__WHAT IS REQUIRED__:
Return every line of the data that contains the string "Carboxyvinyl".

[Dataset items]
Thymidylate biosynthesis in Actinomadura graeca 32-07

Genome GCF_019175365.1 (Actinomycetota); 5 of 7 orthologous groups present.

- Dcd, dCTP deaminase (COG0717; EC 3.5.4.13): AGRA3207_RS19415 (WP_231336138.1, 191 aa)
  dCTP + H2O + H(+) = dUTP + NH4(+)
- Dut, dUTP pyrophosphatase (dUTPase) (COG0756; EC 3.6.1.23): AGRA3207_RS07200 (WP_231333772.1, 163 aa)
  dUTP + H2O = dUMP + diphosphate + H(+)
- ThyA, Thymidylate synthase (COG0207; EC 2.1.1.45): AGRA3207_RS31195 (WP_231330711.1, 212 aa)
  dUMP + (6R)-5,10-methylene-5,6,7,8-tetrahydrofolate = 7,8-dihydrofolate + dTMP
- ThyX, Thymidylate synthase, FAD-dependent (COG1351; EC 2.1.1.148): AGRA3207_RS39425 (WP_231332452.1, 265 aa)
  dUMP + (6R)-5,10-methylene-5,6,7,8-tetrahydrofolate + NADPH + H(+) = dTMP + (6S)-5,6,7,8-tetrahydrofolate + NADP(+)
- Tmk, Thymidylate kinase (COG0125; EC 2.7.4.9): AGRA3207_RS23125 (WP_231329140.1, 710 aa), AGRA3207_RS27870 (WP_231329963.1, 167 aa), AGRA3207_RS36825 (WP_231331966.1, 197 aa)
  dTMP + ATP = dTDP + ADP
Not found in this genome: NrdD (COG1328), Dut2 (COG4508)
Thymidylate biosynthesis in Salimicrobium jeotgali MJ3

Genome GCF_001685435.2 (Bacilli); 3 of 7 orthologous groups present.

- Dut2, Dimeric dUTPase (COG4508; EC 3.6.1.23): AAV35_RS04830 (WP_008588603.1, 160 aa), AAV35_RS12910 (WP_040609930.1, 170 aa)
  dUTP + H2O = dUMP + diphosphate + H(+)
- ThyA, Thymidylate synthase (COG0207; EC 2.1.1.45): AAV35_RS06390 (WP_008587586.1, 317 aa)
  dUMP + (6R)-5,10-methylene-5,6,7,8-tetrahydrofolate = 7,8-dihydrofolate + dTMP
- Tmk, Thymidylate kinase (COG0125; EC 2.7.4.9): AAV35_RS13640 (WP_008591330.1, 207 aa)
  dTMP + ATP = dTDP + ADP
Not found in this genome: NrdD (COG1328), Dcd (COG0717), Dut (COG0756), ThyX (COG1351)
Thymidylate biosynthesis in Mesoflavibacter profundi YC1039

Genome GCF_014764305.1 (Bacteroidota); 3 of 7 orthologous groups present.

- NrdD, Anaerobic ribonucleoside-triphosphate reductase (COG1328; EC 1.1.98.6): IFB02_RS11605 (WP_106688510.1, 424 aa)
- Dut, dUTP pyrophosphatase (dUTPase) (COG0756; EC 3.6.1.23): IFB02_RS05250 (WP_106688013.1, 144 aa)
- ThyA, Thymidylate synthase (COG0207; EC 2.1.1.45): IFB02_RS07830 (WP_106687829.1, 274 aa)
Not found in this genome: Dcd (COG0717), Dut2 (COG4508), ThyX (COG1351), Tmk (COG0125)
Thymidylate biosynthesis in Romboutsia sp. CE17

Genome GCF_012317385.1 (Clostridia); 4 of 7 orthologous groups present.

- NrdD, Anaerobic ribonucleoside-triphosphate reductase (COG1328; EC 1.1.98.6): HF520_RS01825 (WP_168572407.1, 709 aa), HF520_RS13960 (WP_168574500.1, 783 aa)
  a ribonucleoside 5'-triphosphate + formate + H(+) = a 2'-deoxyribonucleoside 5'-triphosphate + CO2 + H2O
- Dut, dUTP pyrophosphatase (dUTPase) (COG0756; EC 3.6.1.23): HF520_RS01835 (WP_168572409.1, 151 aa)
  dUTP + H2O = dUMP + diphosphate + H(+)
- ThyA, Thymidylate synthase (COG0207; EC 2.1.1.45): HF520_RS07305 (WP_168573395.1, 276 aa)
  dUMP + (6R)-5,10-methylene-5,6,7,8-tetrahydrofolate = 7,8-dihydrofolate + dTMP
- Tmk, Thymidylate kinase (COG0125; EC 2.7.4.9): HF520_RS14030 (WP_168574504.1, 224 aa)
  dTMP + ATP = dTDP + ADP
Not found in this genome: Dcd (COG0717), Dut2 (COG4508), ThyX (COG1351)
One subsystem of AGORA2 Collinsella aerofaciens ERR2230147, a genome-scale metabolic model of Collinsella aerofaciens ERR2230147, version 2.01: 11 reactions and 12 genes.

reaction | equation | compartment | EC | gene rule | PMID
3-deoxy-D-arabino-heptulosonate 7-phosphate synthetase | D-Erythrose 4-phosphate + Water + Phosphoenolpyruvate => 2-Dehydro-3-deoxy-D-arabino-heptonate 7-phosphate + hydrogenphosphate | cytosol | 4.1.2.15 | unknown gene and ERR2230147.contigs.RAST.CDS.1688 and ERR2230147.contigs.RAST.CDS.1168 | -
3-dehydroquinate synthase | 2-Dehydro-3-deoxy-D-arabino-heptonate 7-phosphate => 3-Dehydroquinate + hydrogenphosphate | cytosol | 4.2.3.4 | ERR2230147.contigs.RAST.CDS.1686 or ERR2230147.contigs.RAST.CDS.1935 | -
3-dehydroquinate dehydratase, irreversible | 3-Dehydroquinate => 3-Dehydroshikimate + Water | cytosol | 4.2.1.10 | ERR2230147.contigs.RAST.CDS.1681 | -
shikimate dehydrogenase | 3-Dehydroshikimate + proton + Nicotinamide adenine dinucleotide phosphate - reduced <=> Nicotinamide adenine dinucleotide phosphate + Shikimate | cytosol | 1.1.1.25 | ERR2230147.contigs.RAST.CDS.1682 | -
shikimate kinase | ATP + Shikimate => ADP + proton + Shikimate 5-phosphate | cytosol | 2.7.1.71 | ERR2230147.contigs.RAST.CDS.1934 | -
3-phosphoshikimate 1-carboxyvinyltransferase | Phosphoenolpyruvate + Shikimate 5-phosphate <=> 5-O-(1-Carboxyvinyl)-3-phosphoshikimate + hydrogenphosphate | cytosol | 2.5.1.19 | ERR2230147.contigs.RAST.CDS.1685 | -
chorismate synthase | 5-O-(1-Carboxyvinyl)-3-phosphoshikimate => chorismate + hydrogenphosphate | cytosol | 4.2.3.5 | ERR2230147.contigs.RAST.CDS.1684 | -
chorismate mutase | chorismate => Prephenate | cytosol | 5.4.99.5 | - | -
L-arogenate:2-oxoglutarate aminotransferase | L-Arogenate + Oxaloacetate <=> L-aspartate + Prephenate | cytosol | 2.6.1.57 | ERR2230147.contigs.RAST.CDS.954 | -
prephenate dehydratase | proton + Prephenate => Carbon dioxide + Water + keto-phenylpyruvate | cytosol | 4.2.1.51 | ERR2230147.contigs.RAST.CDS.1683 | -
Phenylalanine Transaminase | 2-Oxoglutarate + L-phenylalanine <=> L-glutamate + keto-phenylpyruvate | cytosol | 2.6.1.1, 2.6.1.42, 2.6.1.5, 2.6.1.57, 2.6.1.58, 2.6.1.9 | ERR2230147.contigs.RAST.CDS.954 or (ERR2230147.contigs.RAST.CDS.674 and unknown gene) | -

Genes: ERR2230147.contigs.RAST.CDS.1684, ERR2230147.contigs.RAST.CDS.1688, ERR2230147.contigs.RAST.CDS.1168, ERR2230147.contigs.RAST.CDS.1686, ERR2230147.contigs.RAST.CDS.1935, ERR2230147.contigs.RAST.CDS.1681, ERR2230147.contigs.RAST.CDS.954, ERR2230147.contigs.RAST.CDS.674, ERR2230147.contigs.RAST.CDS.1683, ERR2230147.contigs.RAST.CDS.1685, ERR2230147.contigs.RAST.CDS.1682, ERR2230147.contigs.RAST.CDS.1934

Subsystem: Phenylalanine metabolism
# Phosphonate and phosphinate metabolism - Bucephala clangula (common goldeneye)
KEGG pathway bcla00440
Organism: Bucephala clangula (common goldeneye) (Eukaryotes > Animals > Birds > Anseriformes)
Only part of this genome's gene assignments is listed here.
Class: Metabolism > Metabolism of other amino acids

Reactions:
2-Aminoethylphosphonate => CMP-2-aminoethylphosphonate. CTP + 2-Aminoethylphosphonate <=> Diphosphate + CMP-2-aminoethylphosphonate (R04247, EC 2.7.7.14). Catalysed by ethanolamine-phosphate cytidylyltransferase: PCYT2 (308450730).
N-Trimethyl-2-aminoethylphosphonate => CMP-N-trimethyl-2-aminoethylphosphonate. CTP + N-Trimethyl-2-aminoethylphosphonate <=> Diphosphate + CMP-N-trimethyl-2-aminoethylphosphonate (R02590, EC 2.7.7.15). Catalysed by choline-phosphate cytidylyltransferase: PCYT1B (308441726), PCYT1A (308447447).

__REPLY__:
3-phosphoshikimate 1-carboxyvinyltransferase | Phosphoenolpyruvate + Shikimate 5-phosphate <=> 5-O-(1-Carboxyvinyl)-3-phosphoshikimate + hydrogenphosphate | cytosol | 2.5.1.19 | ERR2230147.contigs.RAST.CDS.1685 | -
chorismate synthase | 5-O-(1-Carboxyvinyl)-3-phosphoshikimate => chorismate + hydrogenphosphate | cytosol | 4.2.3.5 | ERR2230147.contigs.RAST.CDS.1684 | -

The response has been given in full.